▶ _Task item_: An exact copy of all the data below is required.

--- Exercise input ---

One subsystem of EMBL GEMs Salinispora arenicola CNS 205, a genome-scale metabolic model of Salinispora arenicola CNS 205: 16 reactions and 19 genes.
The model file names no subsystems; reactions are grouped by the subsystem or pathway that their identifiers have in BiGG, VMH, KEGG or MetaCyc.

1. Allantoate amidinohydrolase  reversible, EC 3.5.3.4
   Allantoate + H2O <-> (-)-Ureidoglycolate + Urea  (cytosol)
   Genes: WP_012181220.1

2. Phosphoribosylpyrophosphate synthetase, EC 2.7.6.1
   ATP + Alpha-D-Ribose 5-phosphate <-> AMP + H+ + 5-Phospho-alpha-D-ribose 1-diphosphate  (cytosol)
   Genes: FB564_RS02690 [WP_012180962_1] or FB564_RS11880 [WP_012184135_1]

3. ATP phosphoribosyltransferase, EC 2.4.2.17
   ATP + 5-Phospho-alpha-D-ribose 1-diphosphate -> Diphosphate + 1-(5-Phosphoribosyl)-ATP  (cytosol)
   Genes: hisG [WP_032704535_1]

4. Phosphoribosyl-ATP pyrophosphatase, EC 3.6.1.31
   H2O + 1-(5-Phosphoribosyl)-ATP -> H+ + Diphosphate + 1-(5-Phosphoribosyl)-AMP  (cytosol)
   Genes: WP_032705283.1

5. Phosphoribosyl-AMP cyclohydrolase, EC 3.5.4.19
   H2O + 1-(5-Phosphoribosyl)-AMP -> 1-(5-Phosphoribosyl)-5-[(5-phosphoribosylamino)methylideneamino]imidazole-4-carboxamide  (cytosol)
   Genes: WP_012183495.1

6. 1-(5-phosphoribosyl)-5-[(5-phosphoribosylamino)methylideneamino)imidazole-4-carboxamide isomerase, EC 5.3.1.16
   1-(5-Phosphoribosyl)-5-[(5-phosphoribosylamino)methylideneamino]imidazole-4-carboxamide <-> 5-[(5-phospho-1-deoxyribulos-1-ylamino)methylideneamino]-1-(5-phosphoribosyl)imidazole-4-carboxamide  (cytosol)
   Genes: WP_012183510.1

7. Imidazole-glycerol-3-phosphate synthase, EC 4.1.3.-
   L-Glutamine + 5-[(5-phospho-1-deoxyribulos-1-ylamino)methylideneamino]-1-(5-phosphoribosyl)imidazole-4-carboxamide -> 5-Amino-1-(5-Phospho-D-ribosyl)imidazole-4-carboxamide + D-erythro-1-(Imidazol-4-yl)glycerol 3-phosphate + L-Glutamate + H+  (cytosol)
   Genes: hisF [WP_012183507_1]

8. Imidazoleglycerol-phosphate dehydratase, EC 4.2.1.19
   D-erythro-1-(Imidazol-4-yl)glycerol 3-phosphate -> H2O + 3-(Imidazol-4-yl)-2-oxopropyl phosphate  (cytosol)
   Genes: hisB [WP_012183514_1]

9. Histidinol-phosphate transaminase, EC 2.6.1.9
   L-Glutamate + 3-(Imidazol-4-yl)-2-oxopropyl phosphate -> 2-Oxoglutarate + L-Histidinol phosphate  (cytosol)
   Genes: WP_012183515.1 or WP_012183952.1 or WP_012184660.1

10. Histidinol-phosphatase, EC 3.1.3.15
   H2O + L-Histidinol phosphate -> L-Histidinol + Phosphate  (cytosol)
   Genes: WP_012184130.1

11. Histidinol dehydrogenase, EC 1.1.1.23
   H2O + L-Histidinol + 2 NAD+ -> 3 H+ + L-Histidine + 2 NADH  (cytosol)
   Genes: WP_012183516.1

12. Histidase r, EC 4.3.1.3
   L-Histidine -> Ammonium + Urocanate  (cytosol)
   Genes: hutH [WP_012181217_1] or WP_012182259.1

13. Urocanase, EC 4.2.1.49
   H2O + Urocanate -> 4-Imidazolone-5-propanoate  (cytosol)
   Genes: hutU [WP_012181221_1]

14. Imidazolonepropionase, EC 3.5.2.7
   H2O + 4-Imidazolone-5-propanoate -> H+ + N-Formimidoyl-L-glutamate  (cytosol)
   Genes: WP_012181218.1

15. FORGLUIH, EC 3.5.3.13
   2 H+ + H2O + N-Formimidoyl-L-glutamate -> Ammonia + N-Formyl-L-glutamate  (cytosol)
   Genes: WP_012181219.1

16. N-Formyl-L-glutamate amidohydrolase, EC 3.5.1.68
   H2O + N-Formyl-L-glutamate -> Formate + L-Glutamate + 2 H+  (cytosol)

Subsystem: Histidine metabolism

---

▶ _Exercise answer_:
One subsystem of EMBL GEMs Salinispora arenicola CNS 205, a genome-scale metabolic model of Salinispora arenicola CNS 205: 16 reactions and 19 genes.
The model file names no subsystems; reactions are grouped by the subsystem or pathway that their identifiers have in BiGG, VMH, KEGG or MetaCyc.

1. Allantoate amidinohydrolase  reversible, EC 3.5.3.4
   Allantoate + H2O <-> (-)-Ureidoglycolate + Urea  (cytosol)
   Genes: WP_012181220.1

2. Phosphoribosylpyrophosphate synthetase, EC 2.7.6.1
   ATP + Alpha-D-Ribose 5-phosphate <-> AMP + H+ + 5-Phospho-alpha-D-ribose 1-diphosphate  (cytosol)
   Genes: FB564_RS02690 [WP_012180962_1] or FB564_RS11880 [WP_012184135_1]

3. ATP phosphoribosyltransferase, EC 2.4.2.17
   ATP + 5-Phospho-alpha-D-ribose 1-diphosphate -> Diphosphate + 1-(5-Phosphoribosyl)-ATP  (cytosol)
   Genes: hisG [WP_032704535_1]

4. Phosphoribosyl-ATP pyrophosphatase, EC 3.6.1.31
   H2O + 1-(5-Phosphoribosyl)-ATP -> H+ + Diphosphate + 1-(5-Phosphoribosyl)-AMP  (cytosol)
   Genes: WP_032705283.1

5. Phosphoribosyl-AMP cyclohydrolase, EC 3.5.4.19
   H2O + 1-(5-Phosphoribosyl)-AMP -> 1-(5-Phosphoribosyl)-5-[(5-phosphoribosylamino)methylideneamino]imidazole-4-carboxamide  (cytosol)
   Genes: WP_012183495.1

6. 1-(5-phosphoribosyl)-5-[(5-phosphoribosylamino)methylideneamino)imidazole-4-carboxamide isomerase, EC 5.3.1.16
   1-(5-Phosphoribosyl)-5-[(5-phosphoribosylamino)methylideneamino]imidazole-4-carboxamide <-> 5-[(5-phospho-1-deoxyribulos-1-ylamino)methylideneamino]-1-(5-phosphoribosyl)imidazole-4-carboxamide  (cytosol)
   Genes: WP_012183510.1

7. Imidazole-glycerol-3-phosphate synthase, EC 4.1.3.-
   L-Glutamine + 5-[(5-phospho-1-deoxyribulos-1-ylamino)methylideneamino]-1-(5-phosphoribosyl)imidazole-4-carboxamide -> 5-Amino-1-(5-Phospho-D-ribosyl)imidazole-4-carboxamide + D-erythro-1-(Imidazol-4-yl)glycerol 3-phosphate + L-Glutamate + H+  (cytosol)
   Genes: hisF [WP_012183507_1]

8. Imidazoleglycerol-phosphate dehydratase, EC 4.2.1.19
   D-erythro-1-(Imidazol-4-yl)glycerol 3-phosphate -> H2O + 3-(Imidazol-4-yl)-2-oxopropyl phosphate  (cytosol)
   Genes: hisB [WP_012183514_1]

9. Histidinol-phosphate transaminase, EC 2.6.1.9
   L-Glutamate + 3-(Imidazol-4-yl)-2-oxopropyl phosphate -> 2-Oxoglutarate + L-Histidinol phosphate  (cytosol)
   Genes: WP_012183515.1 or WP_012183952.1 or WP_012184660.1

10. Histidinol-phosphatase, EC 3.1.3.15
   H2O + L-Histidinol phosphate -> L-Histidinol + Phosphate  (cytosol)
   Genes: WP_012184130.1

11. Histidinol dehydrogenase, EC 1.1.1.23
   H2O + L-Histidinol + 2 NAD+ -> 3 H+ + L-Histidine + 2 NADH  (cytosol)
   Genes: WP_012183516.1

12. Histidase r, EC 4.3.1.3
   L-Histidine -> Ammonium + Urocanate  (cytosol)
   Genes: hutH [WP_012181217_1] or WP_012182259.1

13. Urocanase, EC 4.2.1.49
   H2O + Urocanate -> 4-Imidazolone-5-propanoate  (cytosol)
   Genes: hutU [WP_012181221_1]

14. Imidazolonepropionase, EC 3.5.2.7
   H2O + 4-Imidazolone-5-propanoate -> H+ + N-Formimidoyl-L-glutamate  (cytosol)
   Genes: WP_012181218.1

15. FORGLUIH, EC 3.5.3.13
   2 H+ + H2O + N-Formimidoyl-L-glutamate -> Ammonia + N-Formyl-L-glutamate  (cytosol)
   Genes: WP_012181219.1

16. N-Formyl-L-glutamate amidohydrolase, EC 3.5.1.68
   H2O + N-Formyl-L-glutamate -> Formate + L-Glutamate + 2 H+  (cytosol)

Subsystem: Histidine metabolism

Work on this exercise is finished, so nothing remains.